◆ **Input for this task**:

L-isoleucine biosynthesis in beta proteobacterium KB13

Class: Amino-acid biosynthesis. Proteins placed by automatic annotation (unreviewed entries).

Sub-pathway: 2-oxobutanoate from L-threonine
Step 1 of 1: threonine ammonia-lyase (EC 4.3.1.19). Genes: ilvA (KB13_711, B6BVH4)
  L-threonine = 2-oxobutanoate + NH4(+) [RHEA:22108]

Sub-pathway: L-isoleucine from 2-oxobutanoate
Step 1 of 4: acetolactate synthase (EC 2.2.1.6). Genes: ilvB_2 (KB13_33, B6BUR9), ilvN (KB13_289, B6BUS0)
  2 pyruvate + H(+) = (2S)-2-acetolactate + CO2 [RHEA:25249]
Step 2 of 4: ketol-acid reductoisomerase (NADP(+)) (EC 1.1.1.86); ketol-acid reductoisomerase [NAD(P)(+)] (EC 1.1.1.383). Genes: ilvC (KB13_541, B6BUS1)
  (2R)-2,3-dihydroxy-3-methylbutanoate + NADP(+) = (2S)-2-acetolactate + NADPH + H(+) [RHEA:22068]
  (2R,3R)-2,3-dihydroxy-3-methylpentanoate + NADP(+) = (S)-2-ethyl-2-hydroxy-3-oxobutanoate + NADPH + H(+) [RHEA:13493]
Step 3 of 4: dihydroxy-acid dehydratase (EC 4.2.1.9). Genes: ilvD (KB13_839, B6BV42)
  (2R)-2,3-dihydroxy-3-methylbutanoate = 3-methyl-2-oxobutanoate + H2O [RHEA:24809]
  (2R,3R)-2,3-dihydroxy-3-methylpentanoate = (S)-3-methyl-2-oxopentanoate + H2O [RHEA:27694]
Step 4 of 4: branched-chain-amino-acid transaminase (EC 2.6.1.42). Genes: ilvE (KB13_413, B6BWM4)
  L-leucine + 2-oxoglutarate = 4-methyl-2-oxopentanoate + L-glutamate [RHEA:18321]
  L-valine + 2-oxoglutarate = 3-methyl-2-oxobutanoate + L-glutamate [RHEA:24813]
  L-isoleucine + 2-oxoglutarate = (S)-3-methyl-2-oxopentanoate + L-glutamate [RHEA:24801]
L-isoleucine biosynthesis in Marilutibacter spongiae

Class: Amino-acid biosynthesis. Proteins placed by automatic annotation (unreviewed entries).

Sub-pathway: L-isoleucine from 2-oxobutanoate
Step 1 of 4: acetolactate synthase (EC 2.2.1.6). Genes: H4F98_13975 (A0A7W3Y6N5)
  2 pyruvate + H(+) = (2S)-2-acetolactate + CO2 [RHEA:25249]
Step 2 of 4: ketol-acid reductoisomerase (NADP(+)) (EC 1.1.1.86); ketol-acid reductoisomerase [NAD(P)(+)] (EC 1.1.1.383). Genes: ilvC (H4F98_13970, A0A7W3TNN4)
  (2R)-2,3-dihydroxy-3-methylbutanoate + NADP(+) = (2S)-2-acetolactate + NADPH + H(+) [RHEA:22068]
  (2R,3R)-2,3-dihydroxy-3-methylpentanoate + NADP(+) = (S)-2-ethyl-2-hydroxy-3-oxobutanoate + NADPH + H(+) [RHEA:13493]
Step 3 of 4: dihydroxy-acid dehydratase (EC 4.2.1.9). Genes: ilvD (H4F98_13965, A0A7W3TNN0)
  (2R)-2,3-dihydroxy-3-methylbutanoate = 3-methyl-2-oxobutanoate + H2O [RHEA:24809]
  (2R,3R)-2,3-dihydroxy-3-methylpentanoate = (S)-3-methyl-2-oxopentanoate + H2O [RHEA:27694]
Step 4 of 4: branched-chain-amino-acid transaminase (EC 2.6.1.42). Genes: ilvE (H4F98_06020, A0A7W3TKQ3)
  L-isoleucine + 2-oxoglutarate = (S)-3-methyl-2-oxopentanoate + L-glutamate [RHEA:24801]
  L-valine + 2-oxoglutarate = 3-methyl-2-oxobutanoate + L-glutamate [RHEA:24813]
  L-leucine + 2-oxoglutarate = 4-methyl-2-oxopentanoate + L-glutamate [RHEA:18321]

◆ **Exercise brief**: Output, exactly and in full, the lines from the start of the entries above through the line that contains "Sub-pathway: 2-oxobutanoate from L-threonine".

◆ **Task response**:
L-isoleucine biosynthesis in beta proteobacterium KB13

Class: Amino-acid biosynthesis. Proteins placed by automatic annotation (unreviewed entries).

Sub-pathway: 2-oxobutanoate from L-threonine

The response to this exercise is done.